Greater attention will no doubt need to be paid to anticipating what sorts of information jurors can most easily find if they are so-inclined and presenting testimony to blunt any such improper messages. No assumption is made that this will be easy, and research shows that direct efforts to rebut negative information is often more damaging than ignoring it. The “backfire effect” describes circumstances when, faced with contradictory evidence, individuals’ existing biases and established beliefs not only do not change but actually get stronger.

Conclusion

Lest one think that alternative facts are new, the recent book, “Fantasyland: How America Went Haywire,” traces a long arc of fantastical thinking in American life, suggesting something unique in “the American experiment, the original embodiment of the great Enlightenment idea of intellectual freedom, every individual free to believe anything she wishes, [which] has metastasized out of control. From the start, our ultra-individualism was attached to epic dreams, sometimes epic fantasies – every American one of God’s chosen people building a custom-made utopia, each of us free to reinvent himself by imagination and will.” (Id. at 5.)

The drift to fantasy has been amplified on the internet, where fellow fantasists can find one another and foster collective delusions. But this is not a new phenomenon.

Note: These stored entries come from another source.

# ADGRB3
Organism: Homo sapiens
Identifier: O60242
Protein name: Adhesion G protein-coupled receptor B3

Regulation collected from pathway and interaction resources:
- C1QL1 (C1q-related factor) acts on ADGRB3 [CellChatDB, CellPhoneDB, ICELLNET; PMID 31462748, 21262840, 28968187]
- C1QL2 (Complement C1q-like protein 2) acts on ADGRB3 [CellChatDB, CellPhoneDB, ICELLNET; PMID 31462748, 21262840, 28968187]
- C1QL3 (Complement C1q-like protein 3) acts on ADGRB3 [CellChatDB, CellPhoneDB, ICELLNET; PMID 31462748, 21262840, 28968187]
- C1QL4 (Complement C1q-like protein 4) acts on ADGRB3 [CellChatDB, CellPhoneDB, ICELLNET; PMID 31462748, 21262840, 28968187]
- E2F4 (Transcription factor E2F4) regulates transcription of ADGRB3 [HTRIdb; PMID 17531812]
- FOXP3 (Forkhead box protein P3) regulates transcription of ADGRB3 [HTRIdb; PMID 20554955]

Intercellular roles and location: adhesion, cell surface, extracellular, intracellular, matrix adhesion, plasma membrane, plasma membrane transmembrane, receptor, transmembrane
A compound

[Reactions]
- ATP + L-Cysteine + this compound <=> AMP + Diphosphate + L-Cysteinyl-tRNA(Cys) (R03650, EC 6.1.1.16)
- O-Phospho-L-serine + this compound + ATP <=> O-Phosphoseryl-tRNA(Cys) + Diphosphate + AMP (R08576, EC 6.1.1.27)

Name of this compound: tRNA(Cys)
KEGG compound C01639

[Comment]
- Generic compound in reaction hierarchy

[Cross-references]
- PubChem: 4788
- ChEBI: 29167
A compound

Properties:
- Formula: C4H11N
- Exact mass: 73.0891
- Mol weight: 73.14

Reactions:
- L-Valine <=> this compound + CO2 (R01437, EC 4.1.1.14)
- this compound + FADH2 + Oxygen <=> N-(2-Methylpropanyl)hydroxylamine + FAD + H2O (R11403, EC 1.14.14.30)
- this compound + Reduced FMN + Oxygen <=> N-(2-Methylpropanyl)hydroxylamine + FMN + H2O (R11404, EC 1.14.14.30)

The compound described above: 2-Methylpropanamine
KEGG compound C02787
Also called: 2-Methyl-1-propanamine; 2-Methylpropan-1-amine; Isobutylamine

Cross-references:
- CAS: 78-81-9
- PubChem: 5738
- ChEBI: 15997
- PDB-CCD: IBN[PDBj]
- NIKKAJI: J46.573I
MerR - Burkholderia
Burkholderia, RegPrecise 3

Biological process: Mercury resistance
Effector: Mercury ion, (Hg2+)
Regulator family: MerR
Regulator type: Transcription factor
Regulation mode: activator
Genomes: Burkholderia xenovorans LB400 (8 genes); Burkholderia glumae BGR1 (2 genes)
Most common sites: ACTCCGTACATGACTACGGAAG, ACTCCGTACTCAGGTACGCACC, ACTCCGTAGTCGACTACGGAAG

Regulated gene orthologs, most conserved first:
- merC (Mercury uptake inner membane protein): 2 of 2 genomes (Bxe_C1214, bglu_2p0790)
- merA (Mercuric ion reductase (EC 1.16.1.1)): 2 of 2 genomes (Bxe_C1213, bglu_2p0780)
- merT (Mercury uptake inner membane protein): 1 of 2 genomes (Bxe_C1216)
- merP (Periplasmic mercury (+2) binding protein): 1 of 2 genomes (Bxe_C1215)
- merD (Mercuric resistance operon coregulator): 1 of 2 genomes (Bxe_C1212)
- merE (Putative mercury resistance protein): 1 of 2 genomes (Bxe_C1211)
127. Pantothenate synthase, EC 6.3.2.1
   Beta-Alanine + ATP + (R)-Pantoate => AMP + H+ + (R)-Pantothenate + Diphosphate  (cytosol)
   Genes: panC [UMNK88_133]

128. Pantothenate kinase, EC 2.7.1.33
   ATP + (R)-Pantothenate => D-4'-Phosphopantothenate + ADP + H+  (cytosol)
   Genes: coaA [UMNK88_4814]

129. Phosphopantothenate-cysteine ligase, EC 6.3.2.5
   D-4'-Phosphopantothenate + CTP + L-Cysteine => N-((R)-4-Phosphopantothenoyl)-L-cysteine + CMP + H+ + Diphosphate  (cytosol)
   Genes: UMNK88_4423

130. Phosphopantothenoylcysteine decarboxylase, EC 4.1.1.36
   N-((R)-4-Phosphopantothenoyl)-L-cysteine + H+ => CO2 + Pantetheine 4'-phosphate  (cytosol)
   Genes: UMNK88_4423

131. Pantetheine-phosphate adenylyltransferase, EC 2.7.7.3
   ATP + H+ + Pantetheine 4'-phosphate => Dephospho-CoA + Diphosphate  (cytosol)
   Genes: coaD [UMNK88_4418]

132. Dephospho-CoA kinase, EC 2.7.1.24
   ATP + Dephospho-CoA => ADP + Coenzyme A + H+  (cytosol)
   Genes: coaE [UMNK88_102]

133. Triphosphoribosyl-dephospho-CoA synthase, EC 2.4.2.52
   ATP + Dephospho-CoA => 2'-(5''-triphosphoribosyl)-3'-dephospho-CoA + Adenine  (cytosol)
   Genes: citG [UMNK88_649]

134. L-aspartate oxidase
   L-Aspartate + Ubiquinone-8 => H+ + Iminoaspartate + Ubiquinol-8  (cytosol)
   Genes: nadB [UMNK88_3228]

135. Quinolinate synthase, EC 2.5.1.72
   Dihydroxyacetone phosphate + Iminoaspartate => 2 H2O + Phosphate + Quinolinate  (cytosol)
   Genes: nadA [UMNK88_788]

136. Nicotinate-nucleotide diphosphorylase (carboxylating), EC 2.4.2.19
   2 H+ + 5-Phospho-alpha-D-ribose 1-diphosphate + Quinolinate => CO2 + Nicotinate D-ribonucleotide + Diphosphate  (cytosol)
   Genes: nadC [UMNK88_107]

137. Nicotinate-nucleotide dimethylbenzimidazole phosphoribosyltransferase, EC 2.4.2.21
   5,6-Dimethylbenzimidazole + Nicotinate D-ribonucleotide => N1-(5-Phospho-alpha-D-ribosyl)-5,6-dimethylbenzimidazole + H+ + Nicotinate  (cytosol)
   Genes: cobT [UMNK88_2513]

138. Alpha-ribazole 5-phosphate phosphatase, EC 3.1.3.73
   N1-(5-Phospho-alpha-D-ribosyl)-5,6-dimethylbenzimidazole + H2O => Phosphate + N1-(alpha-D-ribosyl)-5,6-dimethylbenzimidazole  (cytosol)
   Genes: cobC [UMNK88_674]

139. Adenosylcobalamin 5'-phosphate synthase, EC 2.7.8.26
   Adenosine-GDP-cobinamide + N1-(alpha-D-ribosyl)-5,6-dimethylbenzimidazole => Adenosylcobalamin + GMP + H+  (cytosol)
   Genes: cobS [UMNK88_2514]

140. Cob(I)alamin adenosyltransferase, EC 2.5.1.17
   ATP + Cob(I)alamin + H+ <=> Adenosylcobalamin + Inorganic triphosphate  (cytosol)
   Genes: cobO [UMNK88_1599]

141. Cobinamide adenyltransferase, EC 2.5.1.17
   ATP + Cobinamide + H+ <=> Adenosyl cobinamide + Inorganic triphosphate  (cytosol)
   Genes: cobO [UMNK88_1599]

142. Adenosyl cobinamide kinase, EC 2.7.1.156
   Adenosyl cobinamide + ATP => Adenosyl cobinamide phosphate + ADP + H+  (cytosol)
   Genes: UMNK88_2515

143. Adenosyl cobinamide phosphate guanyltransferase, EC 2.7.7.62
   Adenosyl cobinamide phosphate + GTP + H+ => Adenosine-GDP-cobinamide + Diphosphate  (cytosol)
   Genes: UMNK88_2515

144. Adenosylcobalamin phosphate synthase
   N1-(5-Phospho-alpha-D-ribosyl)-5,6-dimethylbenzimidazole + Adenosine-GDP-cobinamide => Adenosylcobalamin-phosphate + GMP + H+  (cytosol)
   Genes: cobS [UMNK88_2514]

145. Adenosylcobalamin phosphate phosphatase
   Adenosylcobalamin-phosphate [cytosol] + H2O [periplasm] => Adenosylcobalamin [cytosol] + Phosphate [periplasm]
   Genes: cobC [UMNK88_674]

146. Nicotinic acid mononucleotide pyrophosphorylase, EC 6.3.4.21
   ATP + H2O + Nicotinate + 5-Phospho-alpha-D-ribose 1-diphosphate => ADP + Nicotinate D-ribonucleotide + Phosphate + Diphosphate  (cytosol)
   Genes: pncB [UMNK88_1085]

147. L-aspartate oxidase
   L-Aspartate + Menaquinone 8 => H+ + Iminoaspartate + Menaquinol 8  (cytosol)
   Genes: nadB [UMNK88_3228]

148. L-aspartate oxidase, EC 1.5.99
   L-Aspartate + Fumarate => H+ + Iminoaspartate + Succinate  (cytosol)
   Genes: nadB [UMNK88_3228]

149. L-aspartate oxidase, EC 1.4.3.16
   L-Aspartate + O2 => Hydrogen peroxide + H+ + Iminoaspartate  (cytosol)
   Genes: nadB [UMNK88_3228]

To be sure, a general decline in standards of truthfulness in society at large could well ultimately undermine jurors’ perceptions of true and false in general. Hanna Arendt, the philosopher, thus observed that “[i]t has frequently been noticed that the surest long-term result of brainwashing is a peculiar kind of cynicism—an absolute refusal to believe in the truth of anything, no matter how well this truth may be established. In other words, the result of a consistent and total substitution of lies for factual truth is not that the lies will now be accepted as truth, and the truth defamed as lies, but that any sense by which we take our bearings in the real world—and the category of truth vs. falsehood is among the mental means to this end – is being destroyed.” (P. 257.)

We have no clear baseline of what untruths or delusions carried the day in an imagined earlier happier era.

The commercial radio industry, still in its infancy, was alarmed by Orson Welles’ 1938 broadcast, “The War Of The Worlds.” Although the deception may have been less widespread than once thought, at least some listeners understood the radio drama was an actual newscast of a Martian invasion.

The internet and social media today perhaps parallel commercial radio in 1938. The internet has an even broader reach (and less regulation) than traditional print news, radio or television, and has proven a remarkably efficient medium for spreading falsehoods. However, precisely because we have no baseline as to what level of dishonesty and deceit has always been present in public spaces, we have no simple metric by which to judge to what extent the internet and social media have increased or reduced or left unchanged the extent to which individuals are influenced by false information.

Human nature, however, has not suddenly changed (either evolved or devolved). Fantastic thinking has always been present and will never go away. How much the internet and social media is changing public life or the judiciary and jury system simply cannot yet be assessed. Maybe it never can. But the adversarial system, while fundamentally different from politics, will nonetheless need to adapt.

*An early version of this paper was presented to the Federal Bar Council.